②
体育館に移動して、京、杉浦、鈴木の三人はすみっこの方で壁に寄りかかって話していた。
「伊吹は運動得意か?」
杉浦が聞くと、京はうなずく。先程も鈴木に書かれたことだ。
体を動かすのは、普通に好きだ。前の学校では、クラスメイトたちが怖がるのであまり授業に参加していなかったため、久々の体育への参加である。
「それじゃ、部活は運動部に入るのか?」
それに、京は一瞬息を止める。
部活。それは京が心焦がれる学校活動の一つだった。まさに京の目指す青春の1ページに数えられるものである。
「…いや、まだ決めてない。ここはなんの部活があるんだ?」
「あ、そっか。そもそも何部があるのか知らないのか。今日の放課後、案内しようか?」
鈴木が自分を指差しながら笑う。それに、京はうなずいた。
「頼む」
「任せとけ」
「俺は部活があるから手伝えないけど、うちの部活に来れば色々教えてやるよ」
杉浦が少し残念そうに言うので、京は少し首をかしげた。
「杉浦は何部に入ってるんだ?」
「俺は合気道」
「合気道…鈴木は?」
「俺はサッカー」
(っぽいな)
内心で納得して、京は小さくうなずいた。今度は二人が首かしげる。
「伊吹は前の学校では何部に入ってたんだ?」
それに、彼は内心で少し焦った。放課後は毎日喧嘩を挑んでくる輩の相手で、部活どころではなかったのだ。そもそも入りたくても目つきが悪いのと噂のせいで、どの部活も入部するなオーラが漂っていて、とてもではないが入る気にはなれなかった。
本当のことを話すわけにはいかないので、京は緩く首を振った。
「部活はやってなかった。事情があってな。ここではやるつもりだ」
「へぇぇ、伊吹の筋肉ならやっぱり運動部がいいよなぁ。まぁ、文化部も結構色々あるし、ゆっくり決めればいいべ」
鈴木がのんびりと言うので、京はほっと息をつきながらうなずいた。
集合の笛が鳴る。教師の元へ生徒たちが群がっていく。
「俺たちもいくか」
杉浦の言葉に、二人はうなずいた。
軽いルール説明の後に、試合のチームが振り分けられる。結果として、三人のうち杉浦と京が同じチームで、鈴木だけが一人違うチームになってしまった。だが、鈴木は散歩に行くときの犬のように瞳を輝かせて京を見る。
「すげぇ、ほんとに別のチームになった」
「だな。じゃあ勝負、するか」
「おー」
拳を突き出す鈴木に、京は不思議そうに首を傾げる。
「あれ、知らない?」
なにしろ、今まで友達0人だったのだ。こくりとうなずく京に、隣にいた杉浦がその腕を持ち上げて拳をつくらせる。
そしてそれを鈴木の拳に突き合わせた。コツンと軽い音が鳴る。
「覚えとけよ〜結構使うから」
笑う鈴木と杉浦に、京は小さく笑ってうなずいた。
それぞれ試合開始前に並んで、挨拶をして適当にバラける。笛の合図とともに、ジャンプボールが行われた。
バスケボールが鈴木の手に渡る。京が彼の前に立ちはだかる。
鈴木が京の横をすり抜けようとしたが防がれた。それからしばらくの間ずっと交戦が続いた。
やがて京が鈴木のボールを奪った。おぉ、と小さく周りがどよめく。
そのまま少し移動して、真ん中まで行くと京はそのまま綺麗な弧を描いてボールをゴールへとシュートする。

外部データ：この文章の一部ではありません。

# Biotinidase (gene BTD, UniProt P43251, HMDBP00546, locus 3p25); also called Biotinase

Organism: Homo sapiens
Type: enzyme
EC: 3.5.1.12
Location: Secreted; extracellular space
General function: Involved in hydrolase activity, acting on carbon-nitrogen (but not peptide) bonds, in linear amides
Specific function: Catalytic release of biotin from biocytin, the product of biotin-dependent carboxylases degradation.
Domains: CN_hydrolase (PF00795)

## Reactions
reaction R01077 (experimental data)

## Pathways
Biotin Metabolism (SMP00066); Biotin metabolism (map00780); Biotinidase Deficiency (SMP00174); Multiple carboxylase deficiency, neonatal or early onset form (SMP00564); Vitamin digestion and absorption (map04977)

## Associated metabolites
Biotin; Biotin amide; L-Lysine; Biocytin; Ammonia; Water

## Gene Ontology
Biological process: central nervous system development; epidermis development; nitrogen compound metabolic process
Cellular component: perikaryon; nucleolus; apical part of cell; extracellular space
Function: catalytic activity; hydrolase activity, acting on carbon-nitrogen (but not peptide) bonds, in linear amides; hydrolase activity, acting on carbon-nitrogen (but not peptide) bonds; hydrolase activity
Molecular function: biotinidase activity; biotin carboxylase activity
Process: nitrogen compound metabolic process; metabolic process

## References
PMID 19159218, PMID 14702039, PMID 15489334, PMID 16335952, PMID 16641997, PMID 7509806, PMID 9530634, PMID 9099842, PMID 9654207, PMID 10206677
# C2x-C2y:*-C7x:C2y+C2y-C2y+C2y; O6a-O7x:*-C7x:C6a-C7x
KEGG reaction class RC00990 (atom-type changes at the reaction centre, the different atoms and the matched atoms)

[Substrate-product pairs]
Stipitatate / Stipitatonate

[Reactions]
Stipitatonate + H2O <=> Stipitatate + CO2 (R03739)
# SLC6A8+GAD2
Organism: Homo sapiens

Receptors in cell-cell communication lists:
1. GABBR1 (Gamma-aminobutyric acid type B receptor subunit 1): listed by CellChatDB v2; GABA-B signalling; non-protein signaling; PMID 32871173, 30541966
2. GABBR2 (Gamma-aminobutyric acid type B receptor subunit 2): listed by CellChatDB v2; GABA-B signalling; non-protein signaling; PMID 32871173, 30541966
3. GABRA1+GABRB2: listed by CellChatDB v2; GABA-A signalling; non-protein signaling; PMID 34417930, 23038269
4. GABRA1+GABRB2+GABRD: listed by CellChatDB v2; GABA-A signalling; non-protein signaling; PMID 34417930, 23038269
5. GABRA1+GABRB2+GABRG2: listed by CellChatDB v2; GABA-A signalling; non-protein signaling; PMID 34417930, 23038269
6. GABRA1+GABRB3: listed by CellChatDB v2; GABA-A signalling; non-protein signaling; PMID 34417930, 23038269
7. GABRA1+GABRB3+GABRG2: listed by CellChatDB v2; GABA-A signalling; non-protein signaling; PMID 34417930, 23038269
8. GABRA2+GABRB3+GABRG2: listed by CellChatDB v2; GABA-A signalling; non-protein signaling; PMID 34417930, 23038269
9. GABRA3+GABRB3+GABRE: listed by CellChatDB v2; GABA-A signalling; non-protein signaling; PMID 34417930, 23038269
10. GABRA3+GABRB3+GABRG2: listed by CellChatDB v2; GABA-A signalling; non-protein signaling; PMID 34417930, 23038269
11. GABRA3+GABRB3+GABRQ: listed by CellChatDB v2; GABA-A signalling; non-protein signaling; PMID 34417930, 23038269
12. GABRA4+GABRB2+GABRD: listed by CellChatDB v2; GABA-A signalling; non-protein signaling; PMID 34417930, 23038269
13. GABRA4+GABRB3+GABRD: listed by CellChatDB v2; GABA-A signalling; non-protein signaling; PMID 34417930, 23038269
14. GABRA4+GABRB3+GABRG2: listed by CellChatDB v2; GABA-A signalling; non-protein signaling; PMID 34417930, 23038269
15. GABRA5+GABRB3+GABRG2: listed by CellChatDB v2; GABA-A signalling; non-protein signaling; PMID 34417930, 23038269
16. GABRA6+GABRB3+GABRD: listed by CellChatDB v2; GABA-A signalling; non-protein signaling; PMID 34417930, 23038269
17. GABRA6+GABRB3+GABRG2: listed by CellChatDB v2; GABA-A signalling; non-protein signaling; PMID 34417930, 23038269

得点板に3点と表示される。見事なスリーポイントシュートが、決まった。
「よし」
グッと拳を握って、京は呟く。
一拍置いて、周りがどっと騒がしくなった。京はびくりと肩を震わせる。
「お前すげぇなぁ!」
「あんな綺麗なの初めてみたぜ」
わーわーと自分を囲むクラスメイトたちに、京は戸惑いしかなかった。
「次は俺がボール奪ってやる…」
ぐぬぬと悔しそうに唸る鈴木の肩を、杉浦がぽんぽんと叩いてやった。
「覚悟してろよ、伊吹!」
「あ、ああ」
戸惑いは消えなかったが、それとは別に楽しいと言う気持ちが、京の胸を満たした。